Compound keys allow sort fields to be individually sorted in either ascending or descending order. Suppose in the checking account database we wanted to be able to list the checks sorted by the paid_to field, and, within that, in check number order with the most recent checks listed first, as in the following example :
record check
{
unique key int check_no;
key int check_date;
char paid_to[48];
float amount;
compound key pay_list
{
paid_to ascending;
check_no descending;
}
} Optional keys are not created when the record is created, but only when specifically requested by the application program through the d_keystore function.
Optional keys should be used for fields that are not mandatory (the field's contents are not always supplied), but that need to be keyed when they are used.
Optional keys can also be used when it is desirable to defer the key creation to a time other than when the record is first stored. In real-time applications the number of record updates per a given time period (called the transaction rate) often needs to be maximized. Normally, the key fields in a record are created when the record is created, and this involves additional overhead of up to three or four disk input and output operations per key. The ability to defer key creation can greatly improve the transaction rate. Usually a separate program performs the key creation during non-peak system load times (for example, late at night).
Set relationships form the basis of the network database model. The basic use of sets in forming one-to-many relationships was introduced in Database Concepts and illustrated in the checking account database example. This section will expand the use of sets by showing how they can be used to implement many-to-many relationships and variable-length records.
Many-to-many set relationships are best explained through an example. A typical example is students and classes in college. Each class has many students and each student takes many classes. Thus, there is a many-to-many relationship between classes and students.
Sets, however, only implement one-to-many relationships. On the surface, it might appear that the following incorrect implementation using two sets would work.
record class {
unique key char class_id[6];
... other fields
}
record student {
key char name[36];
... other fields
}
set my_students {
order last;
owner class;
member student;
}
set my_classes {
order last;
owner student;
member class;
} The schema diagram in Figure 4-1 illustrates the relationships.
Fig. 4-1. Incorrect Many-to-Many Implementation
Consider, however, the following instance of the my_students set.
Class: Computer Science 101 (CS101) Students: Smith Jones Kelly Carlson
A problem occurs when the my_classes set instances for these students is examined. Each student in CS101 must have that same class as a member of his my_classes set instance. This is not possible, however, since CS101 can only be connected to a single owner in the my_classes set.
The correct technique for implementing many-to-many relationships does indeed utilize two sets but through the use of an intersection record type, as follows:
record class {
unique key char class_id[6];
... other fields
}
record student {
key char name[36];
... other fields
}
record intersect {
}
set my_students {
order last;
owner class;
member intersect;
}
set my_classes {
order last;
owner student;
member intersect;
} Figure 4-2 shows the schema diagram that corresponds to the above DDL.
Fig. 4-2. Correct Many-to-Many Implementation
Each student record occurrence will have its own set of intersect record occurrences through the my_classes set. Each of these intersect records is also owned by a specific class record through the my_students set. Similarly, each class record will have its own set of intersect record occurrences through the my_students set, each of which is owned by an individual student record through the my_classes set.

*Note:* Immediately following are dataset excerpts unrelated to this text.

EMBL GEMs Corynebacterium halotolerans 307 CHAL: Threonine and Lysine Metabolism
Organism: Corynebacterium halotolerans 307 CHAL
12 reactions and 13 genes.
The model file names no subsystems; reactions are grouped by the subsystem or pathway that their identifiers have in BiGG, VMH, KEGG or MetaCyc.

1. Aspartate kinase (ASPK), EC 2.7.2.4
   L-Aspartate + ATP <=> 4-Phospho-L-aspartate + ADP  (cytosol)
   Genes: WP_048743357.1

2. Aspartate-semialdehyde dehydrogenase (ASAD), EC 1.2.1.11
   L-Aspartate 4-semialdehyde + NADP+ + Phosphate <=> 4-Phospho-L-aspartate + H+ + NADPH  (cytosol)
   Genes: WP_048743359.1

3. Homoserine dehydrogenase (NADPH) (HSDy), EC 1.1.1.3
   L-Homoserine + NADP+ <=> L-Aspartate 4-semialdehyde + H+ + NADPH  (cytosol)
   Genes: WP_048742653.1

4. Dihydrodipicolinate synthase (DHDPS)
   L-Aspartate 4-semialdehyde + Pyruvate => 2,3-Dihydrodipicolinate + H+ + 2 H2O  (cytosol)
   Genes: WP_048739264.1

5. Dihydrodipicolinate reductase (NADPH) (DHDPRy), EC 1.3.1.26
   2,3-Dihydrodipicolinate + H+ + NADPH => NADP+ + 2,3,4,5-Tetrahydrodipicolinate  (cytosol)
   Genes: WP_048739267.1

6. Tetrahydrodipicolinate succinylase (THDPS), EC 2.3.1.117
   H2O + Succinyl-CoA + 2,3,4,5-Tetrahydrodipicolinate => CoA + N-Succinyl-2-L-amino-6-oxoheptanedioate  (cytosol)
   Genes: WP_048742736.1

7. Succinyldiaminopimelate transaminase (SDPTA), EC 2.6.1.17
   2-Oxoglutarate + N-Succinyl-LL-2,6-diaminoheptanedioate <=> L-Glutamate + N-Succinyl-2-L-amino-6-oxoheptanedioate  (cytosol)
   Genes: WP_048740748.1 or WP_048742751.1

8. Homoserine kinase (HSK), EC 2.7.1.39
   ATP + L-Homoserine => ADP + H+ + O-Phospho-L-homoserine  (cytosol)
   Genes: WP_048742652.1

9. Threonine synthase (THRS), EC 4.2.3.1
   H2O + O-Phospho-L-homoserine => Phosphate + L-Threonine  (cytosol)
   Genes: WP_048741831.1

10. Succinyl-diaminopimelate desuccinylase (SDPDS), EC 3.5.1.18
   H2O + N-Succinyl-LL-2,6-diaminoheptanedioate => LL-2,6-Diaminoheptanedioate + Succinate  (cytosol)
   Genes: WP_082144452.1

11. Diaminopimelate epimerase (DAPE), EC 5.1.1.7
   LL-2,6-Diaminoheptanedioate <=> Meso-2,6-Diaminoheptanedioate  (cytosol)
   Genes: WP_082144200.1

12. Diaminopimelate decarboxylase (DAPDC), EC 4.1.1.20
   Meso-2,6-Diaminoheptanedioate + H+ => CO2 + L-Lysine  (cytosol)
   Genes: WP_048742655.1

Genes: WP_048743359.1, WP_048743357.1, WP_048742655.1, WP_082144200.1, WP_048739267.1, WP_048739264.1, WP_048742653.1, WP_048742652.1, WP_082144452.1, WP_048740748.1, WP_048742751.1, WP_048742736.1, WP_048741831.1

In this case the intersection record has no user-defined data in it. However, it could be an ideal place to store the student's grade for the class if that was needed. In that case you would probably want to change the name of the record type from intersect to grade or some other more meaningful name.
A description of the actual database manipulation involved in maintaining many-to-many relationships, based on the database design example presented in the Database Design Example section.
RDM Embedded can store variable length strings (varchar or varwchar fields), but these are limited to a maximum length of 4096 characters. If you need to store longer strings than this, you can use a set to store a linked list of fixed-length segments
In the simplest example, a note of arbitrary length is associated with a record such as a customer record. If the note is stored as a field in the customer record, then an arbitrary limit on the length of the note text would need to be imposed. Much of the space taken up by the field would never be used. If, however, a separate record type were defined to store a single line of text, a set relationship between the customer and note text line would allow any number of text lines to be connected to a particular customer. The schema diagram in Figure 4-3 shows this relationship.
Fig. 4-3. Example Variable-Length Text Implementation
The corresponding DDL statements are shown below.
record customer {
unique key char cust_id[7];
char company[21];
... other fields
}
record text {
char line[80];
}
set cust_notes {
order last;
owner customer;
member text;
}Use of multiple member sets can save even more space. Consider the alternative schema diagram in Figure 4-4.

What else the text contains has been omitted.